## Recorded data
A KEGG organism pathway
Organism: Trinickia caryophylli (Prokaryotes > Bacteria > Betaproteobacteria > Trinickia)

Reaction sequence 1:
Step 1: Phenylacetic acid => Phenylacetyl-CoA. ATP + Phenylacetic acid + CoA <=> AMP + Diphosphate + Phenylacetyl-CoA (R02539, EC 6.2.1.30). Catalysed by phenylacetate-CoA ligase: paaK (U0034_07065).
Step 2: Phenylacetyl-CoA => 2-(1,2-Epoxy-1,2-dihydrophenyl)acetyl-CoA. Phenylacetyl-CoA + Oxygen + NADPH + H+ <=> 2-(1,2-Epoxy-1,2-dihydrophenyl)acetyl-CoA + H2O + NADP+ (R09838, EC 1.14.13.149). Catalysed by ring-1,2-phenylacetyl-CoA epoxidase subunit PaaA: paaA (U0034_08265); ring-1,2-phenylacetyl-CoA epoxidase subunit PaaB: paaB (U0034_08270); ring-1,2-phenylacetyl-CoA epoxidase subunit PaaC: paaC (U0034_08275); ring-1,2-phenylacetyl-CoA epoxidase subunit PaaD: paaD (U0034_08280); ring-1,2-phenylacetyl-CoA epoxidase subunit PaaE: paaE (U0034_08285).
Step 3: 2-(1,2-Epoxy-1,2-dihydrophenyl)acetyl-CoA <=> 2-Oxepin-2(3H)-ylideneacetyl-CoA (R09837, EC 5.3.3.18). Catalysed by 2-(1,2-epoxy-1,2-dihydrophenyl)acetyl-CoA isomerase: paaG (U0034_07055).
Step 4: 2-Oxepin-2(3H)-ylideneacetyl-CoA => 3-Oxo-5,6-dehydrosuberyl-CoA semialdehyde. Reaction R09836. No gene of this genome is placed on this step.
Step 5: 3-Oxo-5,6-dehydrosuberyl-CoA semialdehyde => 3-Oxo-5,6-dehydrosuberyl-CoA. Reaction R09820. No gene of this genome is placed on this step.
Step 6: 3-Oxo-5,6-dehydrosuberyl-CoA => 5-Carboxy-2-pentenoyl-CoA. 3-Oxo-5,6-dehydrosuberyl-CoA + CoA <=> 5-Carboxy-2-pentenoyl-CoA + Acetyl-CoA (R09839, EC 2.3.1.223). Catalysed by 2-(1,2-epoxy-1,2-dihydrophenyl)acetyl-CoA isomerase: paaG.
Step 7: 5-Carboxy-2-pentenoyl-CoA => (3S)-3-Hydroxyadipyl-CoA. 5-Carboxy-2-pentenoyl-CoA + H2O <=> (3S)-3-Hydroxyadipyl-CoA (R06942, EC 4.2.1.17). Catalysed by enoyl-CoA hydratase: U0034_07040.
Step 8: (3S)-3-Hydroxyadipyl-CoA => 3-Oxoadipyl-CoA. Reaction R06941. No gene of this genome is placed on this step.
Step 9: 3-Oxoadipyl-CoA => Succinyl-CoA. Reaction R00829. No gene of this genome is placed on this step.

Further reactions:
- trans-Cinnamate => cis-3-(3-Carboxyethenyl)-3,5-cyclohexadiene-1,2-diol. trans-Cinnamate + Oxygen + NADH + H+ <=> cis-3-(3-Carboxyethenyl)-3,5-cyclohexadiene-1,2-diol + NAD+ (R06783, EC 1.14.12.19). Catalysed by 3-phenylpropionate/trans-cinnamate dioxygenase ferredoxin reductase component: U0034_20990; 3-phenylpropionate/trans-cinnamate dioxygenase ferredoxin component: U0034_02960, U0034_20995.
- trans-3-Hydroxycinnamate => trans-2,3-Dihydroxycinnamate. trans-3-Hydroxycinnamate + Oxygen + NADH + H+ <=> trans-2,3-Dihydroxycinnamate + H2O + NAD+ (R06787, EC 1.14.13.127). Catalysed by 3-(3-hydroxy-phenyl)propionate hydroxylase: U0034_28655, U0034_15185.
- 3-(3-Hydroxyphenyl)propanoic acid => 3-(2,3-Dihydroxyphenyl)propanoate. 3-(3-Hydroxyphenyl)propanoic acid + Oxygen + NADH + H+ <=> 3-(2,3-Dihydroxyphenyl)propanoate + H2O + NAD+ (R06786, EC 1.14.13.127). Catalysed by 3-(3-hydroxy-phenyl)propionate hydroxylase: U0034_28655, U0034_15185.
- Phenylpropanoate => cis-3-(Carboxy-ethyl)-3,5-cyclo-hexadiene-1,2-diol. Phenylpropanoate + Oxygen + NADH + H+ <=> cis-3-(Carboxy-ethyl)-3,5-cyclo-hexadiene-1,2-diol + NAD+ (R06782, EC 1.14.12.19). Catalysed by 3-phenylpropionate/trans-cinnamate dioxygenase ferredoxin reductase component: U0034_20990; 3-phenylpropionate/trans-cinnamate dioxygenase ferredoxin component: U0034_02960, U0034_20995.
- Phenylacetyl-CoA => Phenylacetic acid. Phenylacetyl-CoA + H2O <=> Phenylacetic acid + CoA (R09840, EC 3.1.2.-). Catalysed by acyl-CoA thioesterase: paaI (U0034_07060).
- Phenylpyruvate <=> L-Phenylalanine. L-Phenylalanine + 2-Oxoglutarate <=> Phenylpyruvate + L-Glutamate (R00694, EC 2.6.1.1, 2.6.1.57, 2.6.1.9). Catalysed by aspartate aminotransferase: U0034_24885; histidinol-phosphate aminotransferase: U0034_02355, hisC (U0034_07600), hisC (U0034_12090), hisC (U0034_16165); aromatic-amino-acid transaminase: U0034_03460.
- D-Phenylalanine => Phenylpyruvate. D-Phenylalanine + H2O + Quinone <=> Phenylpyruvate + Ammonia + Hydroquinone (R01374, EC 1.4.5.1). Catalysed by D-amino-acid dehydrogenase: U0034_16275.
- Phenylpyruvate => 2-Hydroxyphenylacetate. Phenylpyruvate + Oxygen <=> 2-Hydroxyphenylacetate + CO2 (R01372, EC 1.13.11.27). Catalysed by 4-hydroxyphenylpyruvate dioxygenase: hppD (U0034_08305), U0034_22050.
- Phenylacetaldehyde <=> Phenylacetic acid. Phenylacetaldehyde + NAD+ + H2O <=> Phenylacetic acid + NADH + H+ (R02536, EC 1.2.1.39). Catalysed by phenylacetaldehyde dehydrogenase: U0034_15150, U0034_28725.
- 2-Phenylacetamide => Phenylacetic acid. 2-Phenylacetamide + H2O <=> Phenylacetic acid + Ammonia (R02540, EC 3.5.1.4). Catalysed by amidase: U0034_04780, U0034_11805, U0034_21645.
- L-Phenylalanine => 2-Phenylacetamide. L-Phenylalanine + Oxygen <=> 2-Phenylacetamide + CO2 (R00698, EC 1.11.1.21). Catalysed by catalase-peroxidase: katG (U0034_25995), katG (U0034_22775).
- Phenethylamine <=> Phenylacetaldehyde. Phenethylamine + Oxygen + H2O <=> Phenylacetaldehyde + Ammonia + Hydrogen peroxide (R02613, EC 1.4.3.4). Catalysed by monoamine oxidase: U0034_21900.

The pathway described above: Phenylalanine metabolism - Trinickia caryophylli
KEGG pathway tcar00360
Class: Metabolism > Amino acid metabolism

## What you have to do
Of all the entries above, output exactly the lines between the one holding "Step 7: 5-Carboxy-2-pentenoyl-CoA" and the one holding "Step 8: (3S)-3-Hydroxyadipyl-CoA", inclusive.

## Solution to this problem
Step 7: 5-Carboxy-2-pentenoyl-CoA => (3S)-3-Hydroxyadipyl-CoA. 5-Carboxy-2-pentenoyl-CoA + H2O <=> (3S)-3-Hydroxyadipyl-CoA (R06942, EC 4.2.1.17). Catalysed by enoyl-CoA hydratase: U0034_07040.
Step 8: (3S)-3-Hydroxyadipyl-CoA => 3-Oxoadipyl-CoA. Reaction R06941. No gene of this genome is placed on this step.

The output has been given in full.